Por GERMÁN AYALA OSOR
Con la invasión militar a Ucrania por parte del ejército ruso nuevamente asistimos a uno de los espectáculos humanos más antiguos: la guerra, vista de tiempo atrás como una fiesta. Una en la que celebran los fabricantes de armas, los hombres que con mentalidad infantil sueñan con convertirse en héroes; y otros que, obligados por sus gobiernos, se enlistan para defender una bandera, un territorio y una nacionalidad; todos tres, simples símbolos con los que el ser humano logró convertir el planeta en una colosal morgue. Y otros tantos, a los que la pulsión por asesinar a un enemigo previamente construido, les posibilita ponerse el uniforme y caminar altivos hacia los campos de batalla, convertidos en verdaderas orgías de sangre, dolor y sufrimiento. Como si se tratara de faenas sexuales, unos a otros se depredan en esa ya histórica y naturalizada fiesta de la guerra.
La simpatía por la guerra llevó al gobierno de Iván Duque a considerar el envío de tropas colombianas a Ucrania, para defender los intereses de un Occidente empecinado en convertir a Vladimir Putin en un “nuevo monstruo” para que desde la OTAN o por decisión autónoma de los Estados Unidos se inicien acciones para capturarlo o asesinarlo, y así lograr que se encienda la mecha de una guerra internacional.

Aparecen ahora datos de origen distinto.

Paper: PMC11101466
Source: Rummagene, which extracts columns of genes from supplementary tables. Genes are given as human symbols even where the study used another organism, and not in the table's order.

Column: 41531_2024_Article_714.nxml-Table_2-Abbreviation
Genes (12): AP2B1, APP, CPLX2, LAMP2, NPTX1, NPTX2, NPTXR, PEBP1, SCG2, STX1B, STX7, VGF
Gene lists read by software from the paper's tables and supplementary files (Rummagene). Names were converted to human gene symbols, whatever the organism studied; row order is not kept.

Genes (14): COL11A1, CNTN6, CNTNAP5, TP53, CTNNB1, CDH11, CSMD3, PIK3CA, PTEN, APC, KRAS, ADGRL4, SMARCA4, LRP1B
Column: supp_gkw224_nar-03291-met-g-2015-File008.xlsx-Primer_sequences-Unnamed_1
Caption: SUPPLEMENTARY DATA

Paper: PMC4914102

Ya lo habían hecho con Osama Ben Laden, una “bestia” que les ayudó en su tarea de sacar a los rusos de Afganistán.
Mientras que el fatuo y mendaz jefe del Estado colombiano rechazaba la acción militar de Putin, cerró sus ojos ante los problemas de orden público que vive el sur del país desde hace varios meses. Ante la declaratoria de “paro armado” (al parecer del ELN), Duque Márquez dejó de cumplir su rol de comandante supremo de las Fuerzas Armadas y abandonó a su suerte de cientos de miles de colombianos. Ahora quiere mostrar simpatía con un Occidente arrogante, cuyos líderes pueden ser igual de asesinos, arbitrarios y amigos de la guerra que el hoy mentado y repudiado presidente ruso.
Es evidente que Iván Duque y el uribismo son amigos de la guerra. Haber señalado que el objetivo del Centro Democrático era hacer trizas la paz de La Habana, los elevó a la condición de Señor de la Guerra, esto es, de los mejores anfitriones de una costosa fiesta, que, por gravosa, curiosamente, muchos no quieren que se acabe. Duque, el Innombrable, Londoño y miembros de la actual cúpula tropera disfrutan como muchos otros connacionales del estruendo de las bombas, así como ver salir el humo de las cananas que rugen sin cesar. Se deleitan con el silencio ensordecedor de los pueblos abandonados por cientos de miles de desplazados de Arauca, el Pacífico y Catatumbo, que huyen no solo del “paro armado” decretado, supuestamente, por el ELN, sino de un muy bien pensado abandono estatal. Y mientras los noticieros occidentales cubren los hechos bélicos en territorio ucraniano, eso sí, sin la menor intención de ocultar la felicidad noticiosa que los embarga, las Fuerzas armadas en Colombia le hacen el juego al “paro armado”. Ya circulan versiones de que se trataría de paracos disfrazados de elenos o quizás de propias tropas que convirtieron en un éxito la ilegal declaratoria.
La guerra es una fiesta para los uribistas, y a ella siempre están invitados los ganaderos, latifundistas y todos los que ven la tierra como un mero sustrato. No necesita el país imágenes de esas celebraciones, baste con ver las intenciones de sus socios por apropiarse de las curules para las víctimas, o asistir al sistemático asesinato de líderes sociales y de los firmantes de la paz que fue acordada en Cuba entre el Estado y las entonces Farc-Ep.
Cuánta razón tenía Estanislao Zuleta cuando dijo que “solo un pueblo escéptico sobre la fiesta de la guerra, maduro para el conflicto, es un pueblo maduro para la paz”. Quizás, quienes se oponen a las guerras o a los conflictos armados locales, estén del lado de la sentencia de Zuleta. Los que gozan de las hostilidades quizás se identifican con la frase célebre de Carl von Clausewitz: “la guerra es la continuación de la política por otros medios”. En cualquier sentido, el asunto de fondo no está en las justificaciones de Putin para invadir, o las que seguirán esgrimiendo los países occidentales, sino en la perversa condición humana.
Deberíamos de pensar la guerra no como una fiesta, sino como el mejor anticonceptivo que lleve a más mujeres y hombres en el mundo a negarse a traer más hijos al planeta que todos, por acción u omisión, convertimos en una incontrastable y fétida morgue.